## Exercise requirements
With the records in front of you, set every one of them down exactly.

## Data for review
One subsystem of AGORA2 Helicobacter pylori J99, a genome-scale metabolic model of Helicobacter pylori J99, version 2.01: 25 reactions and 20 genes.
Reactions are grouped by the subsystem they have in other AGORA2 strains.

reaction | equation | compartment | EC | gene rule | PMID
4-amino-4-deoxychorismate synthase | chorismate + L-glutamine → 4-amino-4-deoxychorismate + L-glutamate | cytoplasm | 2.6.1.85 | 85963.7.1303_21.peg or 85963.7.309_22.peg | -
4-aminobenzoate synthase | 4-amino-4-deoxychorismate → 4-Aminobenzoate + proton + Pyruvate | cytoplasm | 4.1.3.38 | 85963.7.309_22.peg | -
dihydropteroate synthase | 2-Amino-4-hydroxy-6-hydroxymethyl-7,8-dihydropteridine + 4-Aminobenzoate → Dihydropteroate + Water | cytoplasm | 2.5.1.15 | YH61_RS06705 or WP_000636097.1 or WP_046656314.1 | -
dihydrofolate synthase | ATP + Dihydropteroate + L-glutamate → ADP + 7,8-Dihydrofolate + proton + hydrogenphosphate | cytoplasm | 6.3.2.12 | 85963.7.1580_11_19.peg | -
dihydrofolate reductase | 7,8-Dihydrofolate + Nicotinamide adenine dinucleotide phosphate ⇌ Folate + Nicotinamide adenine dinucleotide phosphate - reduced | cytoplasm | 1.5.1.3 | YH61_RS06705 | -
Dihydrofolate Reductase | 7,8-Dihydrofolate + proton + Nicotinamide adenine dinucleotide phosphate - reduced ⇌ Nicotinamide adenine dinucleotide phosphate + 5,6,7,8-Tetrahydrofolate | cytoplasm | 1.5.1.3 | 85963.7.1251_13.peg | -
5-Formyltetrahydrofolate:L-glutamate N-formiminotransferase | 5-formyltetrahydrofolate(2-) + L-glutamate ⇌ proton + N-Formyl-L-glutamate + 5,6,7,8-Tetrahydrofolate | cytoplasm | - | YH61_RS07185 or WP_001223537.1 | -
TetrahydrofolateL-glutamate gamma-ligase (ADP-forming) | ATP + L-glutamate + 5,6,7,8-Tetrahydrofolate → ADP + proton + hydrogenphosphate + Tetrahydrofolyl-[Glu](2) | cytoplasm | 6.3.2.17 | 85963.7.1580_11_19.peg | -
Glutamate formiminotransferase (EC 2.1.2.5) @ Glutamate formyltransferase | 5-Formiminotetrahydrofolate + L-glutamate ⇌ N-Formimidoyl-L-glutamate + proton + 5,6,7,8-Tetrahydrofolate | cytoplasm | 2.1.2.5 | YH61_RS07185 or WP_001223537.1 | -
dihydropteroate synthase | 2-Amino-4-hydroxy-6-hydroxymethyl-7,8-dihydropteridine diphosphate + 4-Aminobenzoate → Dihydropteroate + Diphosphate | cytoplasm | 2.5.1.15 | 85963.7.1251_13.peg | -
Folylpolyglutamate Synthetase (10Fthf) | 10-Formyltetrahydrofolate + ATP + 4 L-glutamate → 10-formyltetrahydrofolate-[Glu](5) + ADP + 3 Water + proton + hydrogenphosphate | cytoplasm | 6.3.2.17 | YH61_RS05125 and YH61_RS05125 | -
Meso-diaminopimelate D-dehydrogenase | meso-2,6-Diaminoheptanedioate + Water + Nicotinamide adenine dinucleotide phosphate ⇌ proton + L-2-Amino-6-oxopimelate + Nicotinamide adenine dinucleotide phosphate - reduced + Ammonium | cytoplasm | 1.4.1.16 | 85963.7.306.peg | -
Dihydroneopterin triphosphate pyrophosphatase | 7,8-dihydroneopterin 3-triphosphate(4-) + Water → Dihydroneopterin monophosphate + proton + Diphosphate | cytoplasm | 3.6.1.- | - | -
Dihydroneopterin monophosphate dephosphorylase | Dihydroneopterin monophosphate + Water → Dihydroneopterin + hydrogenphosphate | cytoplasm | 3.6.1.- | - | -
dihydroneopterin aldolase | Dihydroneopterin → 2-Amino-4-hydroxy-6-hydroxymethyl-7,8-dihydropteridine + glycolaldehyde | cytoplasm | 4.1.2.25 | 85963.7.1523_7.peg or 85963.7.815_7.peg | -
2-amino-4-hydroxy-6-hydroxymethyldihydropteridine diphosphokinase | 2-Amino-4-hydroxy-6-hydroxymethyl-7,8-dihydropteridine + ATP → 2-Amino-4-hydroxy-6-hydroxymethyl-7,8-dihydropteridine diphosphate + AMP + proton | cytoplasm | 2.7.6.3 | 85963.7.427.peg | -
5-Formethyltetrahydrofolate Cyclo-Ligase | 5-formyltetrahydrofolate(2-) + ATP → ADP + 5,10-Methenyltetrahydrofolate + hydrogenphosphate | cytoplasm | 6.3.3.2 | YH61_RS01285 or WP_000816641.1 | -
Methenyltetrahydrofolate Cyclohydrolase | Water + 5,10-Methenyltetrahydrofolate ⇌ 10-Formyltetrahydrofolate + proton | cytoplasm | 3.5.4.9 | YH61_RS02170 and YH61_RS02170 | -
formyltetrahydrofolate deformylase | 10-Formyltetrahydrofolate + Water → Formate + proton + 5,6,7,8-Tetrahydrofolate | cytoplasm | 3.5.1.10 | YH61_RS05795 or WP_010882638.1 | -
Methylenetetrahydrofolate Dehydrogenase (NADP) | 5,10-Methylenetetrahydrofolate + Nicotinamide adenine dinucleotide phosphate ⇌ 5,10-Methenyltetrahydrofolate + Nicotinamide adenine dinucleotide phosphate - reduced | cytoplasm | 1.5.1.5 | YH61_RS02170 and YH61_RS02170 | -
GTP 7, 8-8, 9-Dihydrolase | GTP + Water → Formamidopyrimidine nucleoside triphosphate | cytoplasm | 3.5.4.16 | YH61_RS00435 | -
Formamidopyrimidine Nucleoside Triphosphate 7, 8-8, 9-Dihydrolase | Formamidopyrimidine nucleoside triphosphate + Water → 2,5-Diaminopyrimidine nucleoside triphosphate + Formate + proton | cytoplasm | 3.5.4.16 | YH61_RS00435 | -
GTP 7, 8-8, 9-Dihydrolase | 2,5-Diaminopyrimidine nucleoside triphosphate → 2,5-Diamino-6-(5-triphosphoryl-3,4-trihydroxy-2-oxopentyl)- amino-4-oxopyrimidine | cytoplasm | 3.5.4.16 | YH61_RS00435 | -
2-Amino-4-Hydroxy-6- (Erythro-1, 2, 3-Trihydroxypropyl) Dihydropteridine Triphosphate 7, 8-8, 9-Dihydrolase | 7,8-dihydroneopterin 3-triphosphate(4-) + Water → 2,5-Diamino-6-(5-triphosphoryl-3,4-trihydroxy-2-oxopentyl)- amino-4-oxopyrimidine | cytoplasm | 3.5.4.16 | YH61_RS00435 | -
5-Methyltetrahydrofolate:NAD+ Oxidoreductase / Ec:1.5.1.20 | 5-Methyltetrahydrofolate + Nicotinamide adenine dinucleotide ⇌ 2 proton + 5,10-Methylenetetrahydrofolate + Nicotinamide adenine dinucleotide - reduced | cytoplasm | 1.5.1.20 | - | -

Genes: YH61_RS07185, WP_001223537.1, 85963.7.309_22.peg, 85963.7.1303_21.peg, 85963.7.306.peg, YH61_RS06705, 85963.7.1251_13.peg, 85963.7.1580_11_19.peg, 85963.7.1523_7.peg, 85963.7.815_7.peg, WP_000636097.1, WP_046656314.1, YH61_RS05125, YH61_RS01285, WP_000816641.1, YH61_RS05795, WP_010882638.1, 85963.7.427.peg, YH61_RS02170, YH61_RS00435

Subsystem: Folate metabolism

## Task solution
One subsystem of AGORA2 Helicobacter pylori J99, a genome-scale metabolic model of Helicobacter pylori J99, version 2.01: 25 reactions and 20 genes.
Reactions are grouped by the subsystem they have in other AGORA2 strains.

reaction | equation | compartment | EC | gene rule | PMID
4-amino-4-deoxychorismate synthase | chorismate + L-glutamine → 4-amino-4-deoxychorismate + L-glutamate | cytoplasm | 2.6.1.85 | 85963.7.1303_21.peg or 85963.7.309_22.peg | -
4-aminobenzoate synthase | 4-amino-4-deoxychorismate → 4-Aminobenzoate + proton + Pyruvate | cytoplasm | 4.1.3.38 | 85963.7.309_22.peg | -
dihydropteroate synthase | 2-Amino-4-hydroxy-6-hydroxymethyl-7,8-dihydropteridine + 4-Aminobenzoate → Dihydropteroate + Water | cytoplasm | 2.5.1.15 | YH61_RS06705 or WP_000636097.1 or WP_046656314.1 | -
dihydrofolate synthase | ATP + Dihydropteroate + L-glutamate → ADP + 7,8-Dihydrofolate + proton + hydrogenphosphate | cytoplasm | 6.3.2.12 | 85963.7.1580_11_19.peg | -
dihydrofolate reductase | 7,8-Dihydrofolate + Nicotinamide adenine dinucleotide phosphate ⇌ Folate + Nicotinamide adenine dinucleotide phosphate - reduced | cytoplasm | 1.5.1.3 | YH61_RS06705 | -
Dihydrofolate Reductase | 7,8-Dihydrofolate + proton + Nicotinamide adenine dinucleotide phosphate - reduced ⇌ Nicotinamide adenine dinucleotide phosphate + 5,6,7,8-Tetrahydrofolate | cytoplasm | 1.5.1.3 | 85963.7.1251_13.peg | -
5-Formyltetrahydrofolate:L-glutamate N-formiminotransferase | 5-formyltetrahydrofolate(2-) + L-glutamate ⇌ proton + N-Formyl-L-glutamate + 5,6,7,8-Tetrahydrofolate | cytoplasm | - | YH61_RS07185 or WP_001223537.1 | -
TetrahydrofolateL-glutamate gamma-ligase (ADP-forming) | ATP + L-glutamate + 5,6,7,8-Tetrahydrofolate → ADP + proton + hydrogenphosphate + Tetrahydrofolyl-[Glu](2) | cytoplasm | 6.3.2.17 | 85963.7.1580_11_19.peg | -
Glutamate formiminotransferase (EC 2.1.2.5) @ Glutamate formyltransferase | 5-Formiminotetrahydrofolate + L-glutamate ⇌ N-Formimidoyl-L-glutamate + proton + 5,6,7,8-Tetrahydrofolate | cytoplasm | 2.1.2.5 | YH61_RS07185 or WP_001223537.1 | -
dihydropteroate synthase | 2-Amino-4-hydroxy-6-hydroxymethyl-7,8-dihydropteridine diphosphate + 4-Aminobenzoate → Dihydropteroate + Diphosphate | cytoplasm | 2.5.1.15 | 85963.7.1251_13.peg | -
Folylpolyglutamate Synthetase (10Fthf) | 10-Formyltetrahydrofolate + ATP + 4 L-glutamate → 10-formyltetrahydrofolate-[Glu](5) + ADP + 3 Water + proton + hydrogenphosphate | cytoplasm | 6.3.2.17 | YH61_RS05125 and YH61_RS05125 | -
Meso-diaminopimelate D-dehydrogenase | meso-2,6-Diaminoheptanedioate + Water + Nicotinamide adenine dinucleotide phosphate ⇌ proton + L-2-Amino-6-oxopimelate + Nicotinamide adenine dinucleotide phosphate - reduced + Ammonium | cytoplasm | 1.4.1.16 | 85963.7.306.peg | -
Dihydroneopterin triphosphate pyrophosphatase | 7,8-dihydroneopterin 3-triphosphate(4-) + Water → Dihydroneopterin monophosphate + proton + Diphosphate | cytoplasm | 3.6.1.- | - | -
Dihydroneopterin monophosphate dephosphorylase | Dihydroneopterin monophosphate + Water → Dihydroneopterin + hydrogenphosphate | cytoplasm | 3.6.1.- | - | -
dihydroneopterin aldolase | Dihydroneopterin → 2-Amino-4-hydroxy-6-hydroxymethyl-7,8-dihydropteridine + glycolaldehyde | cytoplasm | 4.1.2.25 | 85963.7.1523_7.peg or 85963.7.815_7.peg | -
2-amino-4-hydroxy-6-hydroxymethyldihydropteridine diphosphokinase | 2-Amino-4-hydroxy-6-hydroxymethyl-7,8-dihydropteridine + ATP → 2-Amino-4-hydroxy-6-hydroxymethyl-7,8-dihydropteridine diphosphate + AMP + proton | cytoplasm | 2.7.6.3 | 85963.7.427.peg | -
5-Formethyltetrahydrofolate Cyclo-Ligase | 5-formyltetrahydrofolate(2-) + ATP → ADP + 5,10-Methenyltetrahydrofolate + hydrogenphosphate | cytoplasm | 6.3.3.2 | YH61_RS01285 or WP_000816641.1 | -
Methenyltetrahydrofolate Cyclohydrolase | Water + 5,10-Methenyltetrahydrofolate ⇌ 10-Formyltetrahydrofolate + proton | cytoplasm | 3.5.4.9 | YH61_RS02170 and YH61_RS02170 | -
formyltetrahydrofolate deformylase | 10-Formyltetrahydrofolate + Water → Formate + proton + 5,6,7,8-Tetrahydrofolate | cytoplasm | 3.5.1.10 | YH61_RS05795 or WP_010882638.1 | -
Methylenetetrahydrofolate Dehydrogenase (NADP) | 5,10-Methylenetetrahydrofolate + Nicotinamide adenine dinucleotide phosphate ⇌ 5,10-Methenyltetrahydrofolate + Nicotinamide adenine dinucleotide phosphate - reduced | cytoplasm | 1.5.1.5 | YH61_RS02170 and YH61_RS02170 | -
GTP 7, 8-8, 9-Dihydrolase | GTP + Water → Formamidopyrimidine nucleoside triphosphate | cytoplasm | 3.5.4.16 | YH61_RS00435 | -
Formamidopyrimidine Nucleoside Triphosphate 7, 8-8, 9-Dihydrolase | Formamidopyrimidine nucleoside triphosphate + Water → 2,5-Diaminopyrimidine nucleoside triphosphate + Formate + proton | cytoplasm | 3.5.4.16 | YH61_RS00435 | -
GTP 7, 8-8, 9-Dihydrolase | 2,5-Diaminopyrimidine nucleoside triphosphate → 2,5-Diamino-6-(5-triphosphoryl-3,4-trihydroxy-2-oxopentyl)- amino-4-oxopyrimidine | cytoplasm | 3.5.4.16 | YH61_RS00435 | -
2-Amino-4-Hydroxy-6- (Erythro-1, 2, 3-Trihydroxypropyl) Dihydropteridine Triphosphate 7, 8-8, 9-Dihydrolase | 7,8-dihydroneopterin 3-triphosphate(4-) + Water → 2,5-Diamino-6-(5-triphosphoryl-3,4-trihydroxy-2-oxopentyl)- amino-4-oxopyrimidine | cytoplasm | 3.5.4.16 | YH61_RS00435 | -
5-Methyltetrahydrofolate:NAD+ Oxidoreductase / Ec:1.5.1.20 | 5-Methyltetrahydrofolate + Nicotinamide adenine dinucleotide ⇌ 2 proton + 5,10-Methylenetetrahydrofolate + Nicotinamide adenine dinucleotide - reduced | cytoplasm | 1.5.1.20 | - | -

Genes: YH61_RS07185, WP_001223537.1, 85963.7.309_22.peg, 85963.7.1303_21.peg, 85963.7.306.peg, YH61_RS06705, 85963.7.1251_13.peg, 85963.7.1580_11_19.peg, 85963.7.1523_7.peg, 85963.7.815_7.peg, WP_000636097.1, WP_046656314.1, YH61_RS05125, YH61_RS01285, WP_000816641.1, YH61_RS05795, WP_010882638.1, 85963.7.427.peg, YH61_RS02170, YH61_RS00435

Subsystem: Folate metabolism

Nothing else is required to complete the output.